Referring to “decisive action” taken by his respective nominees to be chair and vice chair of the Federal Reserve Board, President Joe Biden (D) Monday said both Jerome H. (“Jay”) Powell and Lael Brainard had helped steer the nation through the financial impact of the coronavirus crisis and put the economy on the path to recovery.
If approved by the Senate, the pair would be confirmed to serve four-year terms in the positions.
The White House also, in a statement, indicated the president intends to nominate candidates for three open slots on the Fed Board beginning in December. The president must also nominate a board member as vice chair for supervision for the board.
The term of current Fed Vice Chairman Richard Clarida (in both that position and as a member of the board) expires in February. Monday’s statement from the White House indicated nothing about keeping Clarida on the board.
Biden said the focus of both Powell and Brainard on keeping inflation low, prices stable and “delivering full employment will make our economy stronger than ever before.” He asserted that both share his “deep belief that urgent action is needed to address the economic risks posed by climate change, and stay ahead of emerging risks in our financial system.”
“Fundamentally, if we want to continue to build on the economic success of this year we need stability and independence at the Federal Reserve – and I have full confidence after their trial by fire over the last 20 months that Chair Powell and Dr. Brainard will provide the strong leadership our country needs,” he said.
Powell was confirmed by the Senate for a four-year term as chair of the seven-member board in 2018 after being nominated by then-President Donald Trump (R). His term in that role ends officially in February; his term as a Fed Board member runs to January 2028.

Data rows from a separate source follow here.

[Urea cycle (module M00029, partly present)]
Step 1: Ammonia => Carbamoyl phosphate. Reaction R00149. No gene of this genome is placed on this step.
Step 2: Carbamoyl phosphate + L-Ornithine => L-Citrulline. Carbamoyl phosphate + L-Ornithine <=> Orthophosphate + L-Citrulline (R01398, EC 2.1.3.3). Catalysed by ornithine carbamoyltransferase: 105769056.
Step 3: L-Citrulline + L-Aspartate => N-(L-Arginino)succinate. ATP + L-Citrulline + L-Aspartate <=> AMP + Diphosphate + N-(L-Arginino)succinate (R01954, EC 6.3.4.5). Catalysed by argininosuccinate synthase: 105786355.
Step 4: N-(L-Arginino)succinate => L-Arginine + Fumarate. Reaction R01086. No gene of this genome is placed on this step.
Step 5: L-Arginine => L-Ornithine + Urea. L-Arginine + H2O <=> L-Ornithine + Urea (R00551, EC 3.5.3.1). Catalysed by arginase: 105770037.

[Isoleucine biosynthesis, pyruvate => 2-oxobutanoate (module M00535, partly present)]
Step 1: Pyruvate => (R)-2-Methylmalate. Reaction R07399. No gene of this genome is placed on this step.
Step 2: (R)-2-Methylmalate => 2-Methylmaleate. (R)-2-Methylmalate <=> 2-Methylmaleate + H2O (R03896, EC 4.2.1.35). Catalysed by 3-isopropylmalate/(R)-2-methylmalate dehydratase large subunit: 105798826, 105798827, 105800622; 3-isopropylmalate/(R)-2-methylmalate dehydratase small subunit: 105779521, 105795010.
Step 3: 2-Methylmaleate => D-erythro-3-Methylmalate. 2-Methylmaleate + H2O <=> D-erythro-3-Methylmalate (R03898, EC 4.2.1.35). Catalysed by 3-isopropylmalate/(R)-2-methylmalate dehydratase large subunit: 105798826, 105798827, 105800622; 3-isopropylmalate/(R)-2-methylmalate dehydratase small subunit: 105779521, 105795010.
Step 4: D-erythro-3-Methylmalate => 2-Oxobutanoate. 2-Oxobutanoate + CO2 + NADH + H+ <=> D-erythro-3-Methylmalate + NAD+ (R00994, EC 1.1.1.85). Catalysed by 3-isopropylmalate dehydrogenase: 105776728.

[Further reactions]
* N-Acetyl-L-citrulline => L-Citrulline. N-Acetyl-L-citrulline + H2O <=> Acetate + L-Citrulline (R09107, EC 3.5.1.16). Catalysed by acetylornithine deacetylase: 105789346.
* L-Threonine => 2-Oxobutanoate. L-Threonine <=> 2-Oxobutanoate + Ammonia (R00996, EC 4.3.1.19). Catalysed by threonine dehydratase: 105767661, 105799721.
* L-Methionine => S-Adenosyl-L-methionine. Orthophosphate + Diphosphate + S-Adenosyl-L-methionine <=> ATP + L-Methionine + H2O (R00177, EC 2.5.1.6). Catalysed by S-adenosylmethionine synthetase: 105761800, 105764021, 105767973, 105791487, 105795115, 105796950, 105799748, 105802918.
* O-Phospho-L-homoserine => L-Threonine. O-Phospho-L-homoserine + H2O <=> L-Threonine + Orthophosphate (R01466, EC 4.2.3.1). Catalysed by threonine synthase: 105769017, 105774633, 105776805.
* D-Fructose 6-phosphate <=> D-Fructose 1,6-bisphosphate. ATP + D-Fructose 6-phosphate <=> ADP + D-Fructose 1,6-bisphosphate (R00756, EC 2.7.1.11). Catalysed by 6-phosphofructokinase 1: 105761110, 105769427, 105769815, 105773468, 105773620, 105783109, 105785371, 105787828, 105789522.
* D-Fructose 1,6-bisphosphate <=> D-Glyceraldehyde 3-phosphate. D-Fructose 1,6-bisphosphate <=> Glycerone phosphate + D-Glyceraldehyde 3-phosphate (R01068, EC 4.1.2.13). Catalysed by fructose-bisphosphate aldolase, class I: 105763236, 105766089, 105766717, 105766718, 105782230, 105782457, 105786361, 128031851.
* 3-(4-Hydroxyphenyl)pyruvate => L-Tyrosine. L-Tyrosine + 2-Oxoglutarate <=> 3-(4-Hydroxyphenyl)pyruvate + L-Glutamate (R00734, EC 2.6.1.1, 2.6.1.9). Catalysed by aspartate aminotransferase, chloroplastic: 105769868, 105773615; histidinol-phosphate aminotransferase: 105799443; aspartate aminotransferase, cytoplasmic: 105763851, 105764130, 105772689; aspartate aminotransferase, mitochondrial: 105778573, 105798041; bifunctional aspartate aminotransferase and glutamate/aspartate-prephenate aminotransferase: 105783269, 105804256.
* L-Arogenate => L-Tyrosine. L-Arogenate + NADP+ <=> L-Tyrosine + CO2 + NADPH + H+ (R00733, EC 1.3.1.78). Catalysed by arogenate dehydrogenase (NADP+), plant: 105766784, 105799414.
* D-Ribose 5-phosphate => 5-Phospho-alpha-D-ribose 1-diphosphate. ATP + D-Ribose 5-phosphate <=> AMP + 5-Phospho-alpha-D-ribose 1-diphosphate (R01049, EC 2.7.6.1). Catalysed by ribose-phosphate pyrophosphokinase: 105765025, 105779817, 105791957.
* 3-Methyl-2-oxobutanoic acid => alpha-Isopropylmalate. alpha-Isopropylmalate + CoA <=> Acetyl-CoA + 3-Methyl-2-oxobutanoic acid + H2O (R01213, EC 2.3.3.13). Catalysed by 2-isopropylmalate synthase: 105776650, 105794011, 128033910.
* alpha-Isopropylmalate => (2R,3S)-3-Isopropylmalate. (2R,3S)-3-Isopropylmalate <=> alpha-Isopropylmalate (R10170, EC 4.2.1.33). Catalysed by 3-isopropylmalate/(R)-2-methylmalate dehydratase large subunit: 105798826, 105798827, 105800622; 3-isopropylmalate/(R)-2-methylmalate dehydratase small subunit: 105779521, 105795010.
* (2R,3S)-3-Isopropylmalate => 4-Methyl-2-oxopentanoate. (2R,3S)-3-Isopropylmalate + NAD+ <=> 4-Methyl-2-oxopentanoate + CO2 + NADH + H+ (R10052, EC 1.1.1.85). Catalysed by 3-isopropylmalate dehydrogenase: 105776728.
* L-Aspartate <=> Oxaloacetate. L-Aspartate + 2-Oxoglutarate <=> Oxaloacetate + L-Glutamate (R00355, EC 2.6.1.1). Catalysed by aspartate aminotransferase, chloroplastic: 105769868, 105773615; aspartate aminotransferase, cytoplasmic: 105763851, 105764130, 105772689; aspartate aminotransferase, mitochondrial: 105778573, 105798041.
* L-Aspartate => L-Asparagine. ATP + L-Aspartate + L-Glutamine + H2O <=> AMP + Diphosphate + L-Asparagine + L-Glutamate (R00578, EC 6.3.5.4). Catalysed by asparagine synthase (glutamine-hydrolysing): 105763590, 105768982, 105782069, 105792007, 105799149, 105799150.
* L-Glutamate => L-Glutamine. ATP + L-Glutamate + Ammonia <=> ADP + Orthophosphate + L-Glutamine (R00253, EC 6.3.1.2). Catalysed by glutamine synthetase: 105773888, 105780042, 105784297, 105796579, 105800327, 105801163, 105803633.
* L-Threonine <=> Glycine. L-Threonine <=> Glycine + Acetaldehyde (R00751, EC 4.1.2.48). Catalysed by threonine aldolase: 105782062, 105804635.
* Glycine <=> L-Serine. 5,10-Methylenetetrahydrofolate + Glycine + H2O <=> Tetrahydrofolate + L-Serine (R00945, EC 2.1.2.1). Catalysed by glycine hydroxymethyltransferase: 105769422, 105769598, 105772902, 105776744, 105779388, 105795291, 105797199, 105797261, 105800386, 105804112.
* L-Serine => Pyruvate. L-Serine <=> Pyruvate + Ammonia (R00220, EC 4.3.1.19). Catalysed by threonine dehydratase: 105767661, 105799721.
* 2-Oxoglutarate <=> L-Glutamate. L-Alanine + 2-Oxoglutarate <=> Pyruvate + L-Glutamate (R00258, EC 2.6.1.2). Catalysed by alanine transaminase: 105769400, 105775170; glutamate--glyoxylate aminotransferase: 105794627.
* (S)-1-Pyrroline-5-carboxylate => L-Proline. L-Proline + NAD+ <=> (S)-1-Pyrroline-5-carboxylate + NADH + H+ (R01248, EC 1.5.1.2). Catalysed by pyrroline-5-carboxylate reductase: 105765246.
* O-Phospho-L-serine => L-Cysteine. O-Phospho-L-serine + Hydrogen sulfide <=> L-Cysteine + Orthophosphate (R07274, EC 2.5.1.47). Catalysed by cysteine synthase: 105768556, 105782794, 105782798, 105783444, 105792571, 105800458, 105800522.
* O-Acetyl-L-serine => S-Sulfo-L-cysteine. O-Acetyl-L-serine + Thiosulfate <=> S-Sulfo-L-cysteine + Acetate (R03132, EC 2.5.1.144). Catalysed by S-sulfo-L-cysteine synthase (O-acetyl-L-serine-dependent): 105783524.
* L-Histidinol => L-Histidine. L-Histidinol + 2 NAD+ + H2O <=> L-Histidine + 2 NADH + 2 H+ (R01158, EC 1.1.1.23). Catalysed by histidinol dehydrogenase: 105783306.
* L-Leucine <=> 4-Methyl-2-oxopentanoate. L-Leucine + 2-Oxoglutarate <=> 4-Methyl-2-oxopentanoate + L-Glutamate (R01090, EC 2.6.1.42). Catalysed by branched-chain amino acid aminotransferase: 105770382, 105770827, 105774663, 105786051, 105786055, 105797277, 105804077.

Brainard has served on the Fed Board since June 2014 after being nominated by then-President Barack Obama (D); her terms runs until January 2026. While at the Fed, she has been involved in several key issues related to financial institution regulation. Those include: being the Fed’s point person on reform of rules implementing anti-redlining laws (the Community Reinvestment Act, or CRA) and leading the Fed’s efforts in developing a 24-hour, seven-days-a-week payments system (known as FedNow), expected to debut in 2023.
If confirmed, Powell and Brainard would serve terms that end in 2026.
The White House, in a press release, stated that Powell and Brainard have “advanced the key priorities” of the president’s. Those include, the White House said, addressing the financial risks posed by climate change and staying ahead of emerging risks to the financial system.